Hey, everyone. Here it says, draw a protonated form of imidazole, hint: draw both resonance structures. Alright. So remember, we need 6 pi electrons in order to make an aromatic structure. This nitrogen down here is single bonded, no double bonds.

Its lone pair will be used as part of the pi system. Therefore, they're not available to be used to accept a proton. The nitrogen over here, its lone pairs are on the outside. We don't need them because we already have our 6 pi electron system, so they are going to be free to accept an H⁺. So if I'm going to draw the protonated form, I'm going to show that nitrogen as being protonated.

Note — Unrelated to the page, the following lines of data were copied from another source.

maltose catabolic process
Homo sapiens, Gene Ontology annotations

The chemical reactions and pathways resulting in the breakdown of the disaccharide maltose (4-O-alpha-D-glucopyranosyl-D-glucopyranose).

Identifier: GO:0000025
Synonyms: malt sugar catabolic process; malt sugar catabolism; maltose breakdown; maltose degradation
Parent terms: is a maltose metabolic process; is a disaccharide catabolic process
Aspect: biological process
Evidence codes: IDA direct assay

Genes annotated directly (1):
- MGAM (maltase-glucoamylase): involved in, IDA PMID:18036614; IDA PMID:22058037; IDA PMID:27480812
BTBD3, CTHRC1, LOC124900552, TMEM126A, RIC3, ENSG00000220412, RNU6-1065P, ENSG00000234813, ZHX1-C8orf76, HES2, TPD52, LOC124903574, PTCD3, TUBGCP2, TNFAIP8, MIR1293, CRACR2B, ATP2C1, ENSG00000262481, UGT1A6, ANGPT2, ARHGAP4, GRID2IP, CPSF1, KRTAP3-1,
RPL35, PPP6C, TECPR2, KDM5A, CAND1, GPRIN3, LOC124900297, EIF1AY, PLRG1, RN7SL211P, ARSG, ARHGAP32, ENSG00000260729, BEGAIN, ADGRG1, LINC01270, ABRAXAS1, AC026471.3, SNORA10, Z97653.1, RNU6-107P, AL365205.4, LINC00243, MRPL45, ENSG00000257649,
SNORD1B, IL17RD, P3H2-AS1, ENSG00000271900, TMEM45A, BRK1P2, RNU6-1175P, FABP5P5, ENSG00000250678, ENSG00000224441, KLHL2, SNORD26, PRR23C, ENSG00000260031, ENSG00000235410, AL512288.1, AC245748.3, MIR4634, PORCN, HVCN1, LOC100996437, CLINT1, AC127024.3, KRT8P43, ARK2N,
ARFRP1, YIPF3, AC027307.3, ENSG00000248996, ZBTB46, LOC100419700, HNRNPH3, ENSG00000237557, TEKT1, EMC2, AL022322.1, DNAAF4-CCPG1, ERFL, MTREX, ENSG00000258826, AJ011931.1, MAP3K2-DT, AHSG, ENSG00000224479, ENSG00000248740, ENSG00000272459, RN7SL153P, BCL2L2-PABPN1, HAUS3, ZNF558,
RNU6-1309P, GRPEL1, ENSG00000259239, ESRRB, AC034223.1, TRBV8-1, ASS1P11, PPP2R2D, STK38, ENSG00000228154, AC018521.7, ENSG00000213785, RN7SL198P, ZNF621, TSC22D1, HYOU1-AS1, ENSG00000267751, RSAD2, SPESP1, IGHV7-81, RNF141, ZNF528, MAN1B1-DT, CHMP4B, TNRC18,
LINC01954, MMP11, RNU1-5P, SNX30, TIPE1, CIMAP3, ST6GALNAC4P1, RNA5SP436, CAPZB, ANKRD12, SERPIND1, TAMALIN, ENSG00000223725, ENSG00000224711, HOXA6, AC015878.2, MAP1LC3A, SH3KBP1, A1BG, DCLRE1B, NAXD, GNRH1, ENSG00000261054, NUFIP2, ARHGAP21,
RABGEF1, TCERG1, AC010969.2, DHCR7, ENSG00000259315, NDUFS7, RNU6-294P, PTH1R, MEIS1-AS2, RHOU, ENSG00000254223, ENSG00000238022, RNU4ATAC16P, TFPI2, AC087286.4, AACS, CYTIP, DNASE1L1, RPL7P7, CARNS1, TAS2R62P, SMNDC1, TRMT112P2, ZBTB11-AS1, RNU6-469P,
ENSG00000268750, FANK1-AS1, TXNDC5, PCDHB4, AL662791.1, SNORA7A, PTCH2, THOC3, RPS2, PFDN6, AL606491.1, ENSG00000279753, QRFPR, ZNF876P, PLSCR4, C16orf46, CEP57L1, ENSG00000239828, STAG3L4, ENSG00000270558, ENSG00000254935, POLB, ENSG00000258568, CFAP61, LMX1A,
TMEM160, ENSG00000215296, GIPR, LOC105374308, LINC01436, EPHX4, RNA5SP75, MIR210HG, ENSG00000249623, MINDY2, AC004706.1, YEATS2, TACC1, TOPBP1, AC012615.5, IL17RA, AP005901.2, ENSG00000227803, AL136376.1, MGAT2, ENSG00000223799, UBE2D1, YPEL2, GRB10, CCDC88C-DT,
CHCHD3, IFT70A, RAD21, ENSG00000257773, GRASLND, AL358876.2, ZNF518A, SOCS5, AC018521.2, POGZ, ENSG00000282682, ENSG00000275103, AC034232.2, RPL35AP26, TOLLIP-DT, AC004477.3, AC025437.5, ENSG00000239926, NSMCE2, ENSG00000236017, NELFCD, ALS2CL, TRIM13, FURIN, ENSG00000241416,
TBCEL, PRORSD1P, SSPN, KLHDC9, C19orf53, ENSG00000278200, GOLIM4, AC132872.3, AC243585.2, ENSG00000254952, GART, ENSG00000258411, ASB13, ENSG00000280238, ENSG00000204352, TNNC1, MIR1260A, MIR8089, MIR194-2HG, PHB1, LOC100422398, NUP160, ENSG00000279043, CRB2, SSU72-AS1,
ENSG00000224764, SEPTIN7-DT, B4GALNT2, AGAP3, ENSG00000200895, ENSG00000272865, TCIM, INSYN1, STYX, ZNF480, LINC02530, CEP164P1, SLC38A12, XPO7, MIR4795, ENSG00000229498, HEXIM2-AS2, AADAT, CFAP54, AC006116.7, MIR1252, OLFM3, AP000786.1, DBNDD1, VPS11,
SLC25A4, P4HTM, PGAP6, SMPD2, AC137735.1, VWF, TTPAL, ZBTB1, C17orf100, ENSG00000260274, STK38L, ENSG00000226536, FAM50A, LINC01998, CRHBP, TP53BP1, BNIP1, INPP1, ENSG00000256083, LAMC1, ORAI1, AC025857.2, ENSG00000269145, AL022318.1, ENSG00000256035,
ENSG00000261416, ENSG00000219986, ENSG00000232722, EID2B, ZNF540, ENSG00000231888, ENSG00000249881, AC106799.1, WDR26, CST3, AC105290.1, VMAC, MEST, ERVMER34-1, HCG27, ENSG00000255508, ZBTB44, SSX1, ENSG00000273066, TAT-AS1, CAMK2N1, SDHAP3, IGHG2, IGF2BP3, PCSK6-AS1,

This nitrogen here is not. Right now, this nitrogen is making four bonds, so therefore it's positively charged. This will be our first resonance structure. Now if we want to draw our second resonance structure, just remember that this lone pair here could resonate here to make a double bond, kicking this double bond to the nitrogen. This will result in our second resonance structure.

The lone pairs got kicked to the nitrogen as a lone pair. Here goes our hydrogen. This nitrogen is now making a double bond. It's making four bonds, so now it's positively charged. And this would represent our second resonance structure.

But again, it all starts out with drawing this first resonance structure. And remember, whether our lone pair acts as part of the pi system or not determines if it'll accept a proton. If it's not part of the pi system, it's free to accept a proton, which we saw the top right nitrogen do to give us our 1st resonance structure or 1st protonated form, and then we just draw its resonance structure to give us our second form. Alright. So these will be our two final answers.